*** DATA Section Begins ***

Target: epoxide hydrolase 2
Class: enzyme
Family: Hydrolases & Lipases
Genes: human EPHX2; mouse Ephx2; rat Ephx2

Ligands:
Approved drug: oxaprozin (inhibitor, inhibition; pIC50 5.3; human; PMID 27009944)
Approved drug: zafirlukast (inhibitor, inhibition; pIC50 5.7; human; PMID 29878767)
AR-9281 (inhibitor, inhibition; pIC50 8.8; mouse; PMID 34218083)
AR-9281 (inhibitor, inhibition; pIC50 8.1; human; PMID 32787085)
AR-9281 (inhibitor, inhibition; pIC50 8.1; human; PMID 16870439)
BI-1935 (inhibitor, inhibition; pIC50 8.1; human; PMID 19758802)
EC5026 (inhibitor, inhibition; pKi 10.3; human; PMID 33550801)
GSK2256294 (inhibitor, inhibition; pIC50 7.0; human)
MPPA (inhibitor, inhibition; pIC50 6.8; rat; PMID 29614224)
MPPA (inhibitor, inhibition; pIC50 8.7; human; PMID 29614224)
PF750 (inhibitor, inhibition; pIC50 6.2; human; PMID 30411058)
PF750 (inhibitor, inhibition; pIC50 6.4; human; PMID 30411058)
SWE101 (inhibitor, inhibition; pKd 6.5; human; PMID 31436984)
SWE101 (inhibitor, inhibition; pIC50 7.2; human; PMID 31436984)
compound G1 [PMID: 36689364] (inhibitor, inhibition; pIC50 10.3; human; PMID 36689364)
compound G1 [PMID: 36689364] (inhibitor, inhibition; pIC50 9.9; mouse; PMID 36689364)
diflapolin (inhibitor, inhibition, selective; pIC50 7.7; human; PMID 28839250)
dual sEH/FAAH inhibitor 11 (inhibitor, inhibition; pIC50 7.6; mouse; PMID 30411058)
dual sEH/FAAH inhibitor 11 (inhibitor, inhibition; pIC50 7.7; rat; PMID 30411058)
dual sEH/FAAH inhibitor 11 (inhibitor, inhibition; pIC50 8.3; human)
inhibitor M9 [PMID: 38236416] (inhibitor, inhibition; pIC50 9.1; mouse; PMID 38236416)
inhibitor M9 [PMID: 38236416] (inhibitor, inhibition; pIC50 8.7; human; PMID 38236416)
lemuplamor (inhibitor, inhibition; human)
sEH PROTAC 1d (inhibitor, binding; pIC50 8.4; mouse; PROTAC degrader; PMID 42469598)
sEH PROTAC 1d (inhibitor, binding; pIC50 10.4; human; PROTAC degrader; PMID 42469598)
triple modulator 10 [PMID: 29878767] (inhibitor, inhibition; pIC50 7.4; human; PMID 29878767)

*** DATA Section Ends ***

▶ WORK TASK
In the entries above, the lines from the one bearing "PF750 (inhibitor, inhibition; pIC50 6.2;" up to and including the one bearing "compound G1 [PMID: 36689364] (inhibitor, inhibition; pIC50 10.3;" should be transcribed exactly; no other line is wanted.

▶ YOUR RESPONSE
PF750 (inhibitor, inhibition; pIC50 6.2; human; PMID 30411058)
PF750 (inhibitor, inhibition; pIC50 6.4; human; PMID 30411058)
SWE101 (inhibitor, inhibition; pKd 6.5; human; PMID 31436984)
SWE101 (inhibitor, inhibition; pIC50 7.2; human; PMID 31436984)
compound G1 [PMID: 36689364] (inhibitor, inhibition; pIC50 10.3; human; PMID 36689364)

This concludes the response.